There is no fundamental difference between these Lundahl trannies we have "analyzed" They all got so called C-cores, which contain two sets of coils on the opposite sides of it. We have called them (the sets) bobbins or coils. Winding refers to one part of the coil. There are two windings per bobbin in some, four in 7902. If I only had a picture now!

Hmm. Look at the datasheet . There is only one core, denoted by the two vertical lines. The windings for coil 2 are presented by dotted lines, to make it clear (or confuse you?) that they belong to another coil.

Why is this important? When combining and connecting windings you usually want to connect some winding from coil 1 with another from coil 2. This produces nice symmetry. Look at the connection alternatives, and draw some of them to the transformer symbol and you'll see. L2 and R2 are good to look at.

In MS coding you would put all primary windings in series and two sets of secondary windings, also pairs of series connected windings. So, basically L4/R2 from the alternatives.
If you'd prefer lower copper losses you'd have series/parallel primary and parallel secondaries.

This is getting complicated to explain. Draw the connections from the data sheet and meditate a while.

You can also think like this: In many (good) transformers there are multiple secondary/primary layers, but you don't see them from outside or in the data sheets. Lundahl has the habit of taking all winding ends to pins. Not always, but sometimes, like in 79xx. This gives freedom and alternatives, but causes confusion. I like it a lot! Some of my products simply would not exist without them.

If I would build an MS box for regular mixing tasks, I wouldn't mind using something else, be it Lundahl or other good stuff, but for mastering studio purposes only 7902 (or 7903) will qualify. 7903 is sometimes very handy, it is actually a hybrid between 7901 and 7902 as you can see from the copper resistances.

-Jonte

 

[Entropia Cub]

Kiitos Jonte for all those replies, a lot of knowledge inside.

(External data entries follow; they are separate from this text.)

Transcription factor: Klf5 (Kruppel-like transcription factor 5) (part 2 of 3)
Species: Mus musculus
Database: TFLink, small- and large-scale evidence

Targets, continued:
Zfp644, Rlf, Cand2, Gaa, Helz2, Dnajc27, Ndc1, Wdr31, Cdk8, Klk11, Vdr, Ndufaf5, St3gal6, Siae, Nutf2, Smim14, Tmc8, Usp12, Tnks, Slc25a40, Prpsap1, H1f8, Rab2a, Tgds, Cdca5,
Suv39h1, Rpl31, Ccdc126, Erh, Hectd4, Arl10, Cep55, Cry2, Tent2, Fam98a, Klra2, Slc38a8, Glud1, Plekhj1, Ubr2, Znfx1, Ypel4, Adat1, Bmp8b, Ankmy2, Cdin1, Sft2d2, Ankrd37, Ppfia4, Brwd1,
Rgcc, Rpl37a, Dtx2, Ggact, Nanp, Gbp11, Phf19, Vcpip1, Foxf2, Kras, Abcc2, Tmem209, U90926, Rab40b, Slc52a2, Stam, Riox1, Gas7, Parp4, Pola2, Timm10, Fzd7, Gm10722, Mbd5, Zfat,
Paics, Oplah, Atxn7l1, Thoc1, Spry2, Lrtm2, Mfsd2b, Ddx49, Gfm1, Wasl, Dnajc8, Mical2, Mrpl17, Prkcz, Desi2, Wtap, Snrnp35, Ntaq1, Cage1, Farsa, Wdsub1, Tcf12, Ogg1, Spns2, Cggbp1,
Efhb, Cdc37l1, Trpm7, Wnt5a, Rspo4, Guf1, Grhl2, Rsad1, Tatdn2, Ttyh1, Ecpas, Bicd2, Chchd4, Cip2a, Nkain1, Kcnh7, Ccdc77, Fbxo10, Vta1, Cfhr2, Alad, Gpr149, Ifi27l2b, Cog8, Gpc1,
Alg8, Akr1e1, Elp1, Tmco1, Adck5, Tmod4, Pik3c3, Mettl5, Snrpd1, B3gnt2, Ldah, Fbxo8, Zfp473, Pstk, Ints4, Tmem266, Rps19bp1, Cyp2s1, Ppp6r3, Ak3, Nox4, Rfesd, Rexo2, Cyp27a1, Son,
Larp4, Col13a1, Nsun4, Epop, Anxa10, Tmeff2, Kbtbd7, Lsamp, Exd2, Mtcl1, Mia3, Foxm1, Serpinb6a, Fstl5, Ttpal, Retreg1, Gal, Orm2, Sptbn4, Ankle2, Dhx36, H2ac23, Stk16, Ufc1, Rpl22,
Stat5a, Cdh3, Clip1, Cbr4, Nipsnap1, Pacsin2, Cdyl, Arhgap12, Fyco1, Mapk9, Fth1, Daam1, Wbp4, Atrnl1, N4bp2, Snw1, Myo1b, Homer1, Spata7, Cavin3, Acad9, Purg, Atp8b5, Slc72a1, Szt2,
Zfp273, Ptp4a2, Map3k20, Cldn15, Zfhx3, Kazn, Ovca2, Bmerb1, Lgals12, Lamc2, Wfs1, Hmox1, Tpra1, Cd2ap, Dhfr, 4921508M14Rik, Igsf1, Gimap1, Rfng, Pnpla7, Syce2, Flad1, Chst14, Bag3, Grk4,
Man2c1, Cdc42ep2, Sema4a, Zfp408, Sipa1l3, Tcf3, Cltc, Tnpo1, Sfswap, C9, Ap2a2, Cul5, Glp1r, Prdx1, Gstt2, Mmab, Ugt1a8, Zfp57, Megf6, Tsn, Urb2, Il3ra, Myrf, Sacm1l, Papolg,
Insig2, Lemd2, Ppm1k, Gas2, Aspscr1, Hgd, Calml4, Scaf1, Gatd1, Paip2b, H1f3, Nek1, Zfp738, Mtmr14, Vkorc1l1, Tmem40, Ncoa1, Bloc1s5, Coq6, Eapp, Morc1, 9030612E09Rik, Gda, Nanos2, Ppargc1b,
Dixdc1, Map1s, Acvr1, Poldip3, Tmem258, Afap1l1, Lactb2, Susd6, Fhod3, Upf2, Tbc1d15, Rem1, Zfp830, Cish, Ccar2, Rbm25, Stk31, Zfp398, Atp5mc3, Shisa4, Gpr75, Spg11, Grm2, Lzic, Gpbp1l1,
Pex11b, Gm10715, Eno1, Mtmr12, Ift54, Creb5, Zfand5, Cep104, Timm50, Snrnp40, Taf13, Sprr2j-ps, Vcpkmt, Cfl2, Ccne2, Eif3f, Lmf1, Zhx2, Spty2d1, Lrfn1, Tle3, Chd2, Cpped1, Epha7, Leprot,
Tmem106a, Kcnmb4, Letm2, Rnf41, Capn5, Calr4, Mdc1, Ctnnb1, Ccdc82, Sart3, Smim11, Dll3, Ccnl2, Stk25, Mettl25, Cdv3, Tmed2, Pram1, Klhl34, Cpsf3, Fam227a, Col5a1, Prmt7, Npc2, Nacc2,
Plec, Gm20696, Snu13, Spic, St13, Kif13a, Ubxn8, Tssc4, Galnt1, Nol9, Ptpra, Rabac1, Klhl9, Wdr82, Adcy7, Fam13a, Fam169a, Akap13, Plpp2, Crebzf, Ppp1r18, Ctsb, Sdc4, Fam151b, Cacnb2,
Zbtb17, Pinx1, Fgfr1, Med11, Dync1i1, Med24, Gm42957, Rnf7, Rcan1, Rpl3l, Gdf5, Cdc42se1, Stx16, Wdr36, Gucd1, Il6, Zbtb7c, Pdcd5, Mboat1, Dennd5b, Tmem120b, Hsp90aa1, Glce, Nf1, Arl4c,
Tnip1, Alkbh2, Metrnl, Smarcad1, Gnai3, Mrpl35, Snapc2, Dennd1b, Elac2, Nr1d2, Eif2s3y, Sdf2, Gm10762, B3galnt2, Cdc6, Asf1b, Ccdc88a, Chic2, Creld2, Iba57, Smarcc1, Gle1, Atp2b2, Rab3gap1, Tmem19,
Slc12a6, Nrdc, Rfc5, Snx6, Rnf138, Marcks, Iqcc, Tbc1d25, S100a4, Sdf4, Arl1, Triqk, Akr1b1, Drc8, Zfp94, Txnl4b, Mgst2, Nup214, Ankrd13c, Insm1, Zfp655, Bfar, Ass1, Kdm4c, Amd1,
Prkag3, Ankrd17, Sox11, Sidt2, Tmem35b, Zfp51, Rbm18, Fbxo32, Pde4a, Ufm1, Abi1, Stk11ip, Slc43a2, Aff4, Epb41l2, Ephb2, Nfu1, Capza2, Hnrnph1, Glt8d2, Impact, Yars1, Shoc2, Sra1, Cntrl,
Mrps27, Ago2, Cript, Cnpy4, Grk3, Pigu, Gdf6, Atxn7l3, D3Ertd751e, Mrpl34, Tnfaip6, Nop56, Sigirr, Ttc32, Ano10, Slfn2, F13a1, Nvl, Pcgf5, Iqgap3, Atad2, Lrig1, Oxct1, Lpin1, Dnajb3,
Urm1, Gm21992, Zfp106, Mfhas1, Epb41l5, Fbxw17, Rilpl2, Zfp407, Cst3, Mta2, Gm10309, Slc7a7, Hook1, Pnrc1, Me3, Slc35a4, Tbcc, Tmem185b, Fgd6, Nanog, Atxn10, Snrk, Dhx38, Pdk4, Mogs,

Even if I'm a bit disappointed & embarassed by the trust you revealed : I've bought two LL1540 for the coding part of a future M-S matrix and two LL1517 for the output decoding huhuhu... Bleh, my bad : I've just realised that an input of a M-S matrix is also an output for the device inserted !  :
I'll find another task for these transformers anyway !

A bit more in the topic, how could I detect a too big copper loss with transformers in a given application ? Is there a kind of proportion like Z application / Z tx  and if this is bigger than 5 (by example), I should avoid this transformer in this application ?

Kiitos again for your advices !

 

[CJ]

the ll79 series, well, they are problem solvers, designed for high level, not exactly high fidelity.
i did not care much for the sound of the 7903.

and with more core, you have more core loss, as you need more magnetizing current to get it off the ground, which eats your signal.

one of the reasons that the inductance does not exactly divide by 4 when you use half the winding is that you are hitting the core in a fashion that causes it's perm to go up a bit, depending on the type of lams.

long tall sally is just a term made up by Doc Hoyer, only authorized Mac and Marantz winder alive.
as a props thing, he must be 87 this year.

uses super glue, why didn't i think of that?

here is what is meant by a "long tall sally", this is your typical LL construction, but don't forget the glass C cores, that is their thang right now.
7903>

more pics if interested:
this 10k rise is just like the peerless input...
http://www.vacuumbrain.com/The_Lab/Lundahl/7903_plot.jpg
computer windings are tight>
http://www.vacuumbrain.com/The_Lab/Lundahl/7903_guts.jpg

 

[PRR]

> "Long Tall Sally"  How did it get the name? (I guess it is obvious to native speakers...)

"Long Tall Sally" is a rock and roll 12-bar blues song recorded by Little Richard and everybody else.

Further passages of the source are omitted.